SCE states that its proposed revision to its Existing AB 57 Procurement Plan97 is a component of its long-term procurement plan. SCE further clarifies that it does not have a separate AB 57 long-term procurement plan and AB 57 short-term procurement plan. Instead, SCE has one AB 57 procurement plan which is a component of SCE's LTPP showing in this proceeding (SCE LTPP, July 9, 2004, Vol.2, p. 1). SCE states that the objective for each IOU's AB 57 procurement plan is to set the limits (i.e., the upfront achievable standards and criteria called for in AB 57), within which the IOU's transaction activity would be deemed reasonable. All transactions and actions that fall within the boundaries of an AB 57 procurement plan are compliant with the approved procurement plan and accordingly are assured cost recovery. Statute requires that a procurement plan contain upfront achievable standards and criteria.

On February 19, 2004, SCE filed a PTM D.03-12-062 (the 2004 Short Term Procurement Plan Decision). SCE's PTM presented arguments on twelve separate issues in the D.03-12-062 that, SCE contends, affect its ability to procure power and make it difficult for SCE to comply with portions of the decision as it is written. SCE's list of twelve requested modifications are set forth in its LTPP, Vol.2, pp.13-16, which we will not reiterate here. SCE, like PG&E, raised the 90-day vs. one-quarter issue.

We grant ten of SCE's twelve requested modifications with the exception of modifications seven and nine, as shown here:

1. "Modify language that would require an "unqualified certification" as a basis for authorizing SCE's proprietary risk model. The language of the decision must be modified because a certification of this level would be extremely difficult to obtain."

2. "Eliminate the requirement that SCE demonstrate that identified over-the-counter (OTC) brokers provide prices equivalent to those of exchanges. Allowing transactions from brokers only when the same transaction can be made with an exchange at an equivalent price is impractical."
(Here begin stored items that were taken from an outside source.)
- acyl carrier protein + Isovaleryl-CoA ⇌ 3-methylbutanoyl-ACP,isovaleryl-ACP + CoA in the cytosol. 3-methylbutanoyl-CoA[acyl-carrier-protein] transferase (EC 2.3.1.180), encoded by SELA5_RS03890 or WP_000191342.1. MetaNetX MNXR53358.
- CoA + Palmitoyl-ACP (n-C16:0ACP) ⇌ acyl carrier protein + Palmitoyl-CoA (n-C16:0CoA) in the cytosol. hexadecanoyl-ACP[acyl-carrier-protein] transferase (EC 2.3.1.180), encoded by WP_000191342.1 or SELA5_RS03890. MetaNetX MNXR78083.
- CoA + Octadecanoyl-ACP (n-C18:0ACP) ⇌ acyl carrier protein + Stearoyl-CoA (n-C18:0CoA) in the cytosol. stearyl-ACP[acyl-carrier-protein] transferase (EC 2.3.1.180), encoded by WP_000191342.1 or SELA5_RS03890. MetaNetX MNXR53368.
- CoA + Myristoyl-ACP (n-C14:0ACP) ⇌ acyl carrier protein + Tetradecanoyl-CoA (n-C14:0CoA) in the cytosol. tetradecanoyl-ACP[acyl-carrier-protein] transferase (EC 2.3.1.180), encoded by WP_000191342.1 or SELA5_RS03890. MetaNetX MNXR53366.
- 1-tetradecanoyl-sn-glycerol 3-phosphate + Tetradecanoyl-CoA (n-C14:0CoA) → CoA + 1,2-ditetradecanoyl-sn-glycerol 3-phosphate in the cytosol. myristoyl-1-acylglycerol-3-phosphate O-acyltransferase (EC 2.3.1.51), encoded by SELA5_RS11125 or WP_000965730.1. MetaNetX MNXR94333.
- CTP + H+ + 1,2-ditetradecanoyl-sn-glycerol 3-phosphate → CDP-1,2-ditetradecanoylglycerol + Diphosphate in the cytosol. CDP-diacylglycerol synthetase (n-C14:0) (EC 2.7.7.41), encoded by SELA5_RS18825 or WP_000922422.1. MetaNetX MNXR82152.
- CDP-1,2-ditetradecanoylglycerol + H2O → CMP + 2 H+ + 1,2-ditetradecanoyl-sn-glycerol 3-phosphate in the cytosol. CDP-Diacylglycerol pyrophostatase (n-C14:0) (EC 3.6.1.26), encoded by WP_000750762.1 or SELA5_RS11535. MetaNetX MNXR81884.
- CDP-1,2-ditetradecanoylglycerol + Glycerol 3-phosphate → CMP + H+ + Phosphatidylglycerophosphate (ditetradecanoyl, n-C14:0) in the cytosol. Phosphatidylglycerol synthase (n-C14:0) (EC 2.7.8.5), encoded by SELA5_RS20165 or WP_001160192.1. MetaNetX MNXR69693.
- H2O + Phosphatidylglycerophosphate (ditetradecanoyl, n-C14:0) → Phosphatidylglycerol (ditetradecanoyl, n-C14:0) + phosphate in the cytosol. phosphatidylglycerol phosphate phosphatase (n-C14:0) (EC 3.1.3.27), encoded by (SELA5_RS15990 or WP_000154063.1) or (SELA5_RS21555 or WP_000948651.1). MetaNetX MNXR94243.
- 2 Phosphatidylglycerol (ditetradecanoyl, n-C14:0) ⇌ cardiolipin (tetratetradecanoyl, n-C14:0) + Glycerol in the cytosol. myristoyl-cardiolipin synthase (EC 2.7.8.-), encoded by SELA5_RS10310 or SELA5_RS21405. MetaNetX MNXR94338.
- 2 Phosphatidylglycerol (dihexadecanoyl, n-C16:0) ⇌ cardiolipin (tetrahexadecanoyl, n-C16:0) + Glycerol in the cytosol. palmitoyl-cardiolipin synthase (EC 2.7.8.-), encoded by SELA5_RS21405 or SELA5_RS10310. MetaNetX MNXR80553.
- 2 Phosphatidylglycerol (dioctadecanoyl, n-C18:0) ⇌ cardiolipin (tetraoctadecanoyl, n-C18:0) + Glycerol in the cytosol. stearoyl-cardiolipin synthase (EC 2.7.8.-), encoded by SELA5_RS10310 or SELA5_RS21405. MetaNetX MNXR80555.
- 2 Phosphatidylglycerol (12-methyl-tetradecanoyl, anteiso-C15) ⇌ cardiolipin (12-methyl-tetradecanoyl, anteiso-C15) + Glycerol in the cytosol. anteisopentadecanoyl-cardiolipin synthase (EC 2.7.8.-), encoded by SELA5_RS10310 or SELA5_RS21405. MetaNetX MNXR80560.
- 2 Phosphatidylglycerol (14-methyl-hexadecanoyl, anteiso-C17) ⇌ cardiolipin (14-methyl-hexadecanoyl, anteiso-C17) + Glycerol in the cytosol. anteisoheptadecanoyl-cardiolipin synthase (EC 2.7.8.-), encoded by SELA5_RS21405 or SELA5_RS10310. MetaNetX MNXR80557.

With regard to an "unqualified certification" of SCE's proprietary risk model, we are not asking that the model be proven infallible. We are simply seeking an independent review of the internal validity of the model, that all the features of the model work as advertised, that the model is mathematically sound and that the assumptions utilized by the model are reasonable.

With regard to the requirement that SCE demonstrate that identified OTC brokers provide prices equivalent to those of exchanges, this is a reasonable upfront standard, consistent with AB 57. The use of transparent exchanges is one reasonable check on the competitiveness of a portion of SCE's procurement activity. We direct SCE to consult with its PRG regarding the specific implementation options that are available.

85 D. 02-10-062, p. 47.

86 D. 02-12-074, Ordering Paragraph 5.

87 D. 04-01-059, p. 91.

88 PG&E opening brief, p. 46.

89 SCE opening brief, p. 67.

90 SDG&E opening brief, p. 74.

91 D.04-07-029, pp.9-11.

92 We reserve the right to issue a resolution that orders the IOUs to file an application.

93 PG&E's prepared Testimony, pp. 2-38.

94 DENA opening brief, p. 13.

95 D. 02-12-074, Ordering Paragraph 25.

96 Id., Conclusion of Law 1.

97 The "Existing AB 57 PP is the same as the "2004 Short-Term Procurement Plan - Confidential Version," dated May 15, 2003, as modified by the Commission in D.03-12-062 and submitted by SCE in Compliance Advice Letter 1770-E-A, dated February 23, 2004. These plans are also referred to at times in SCE's LTPP as the "Implementation Plan."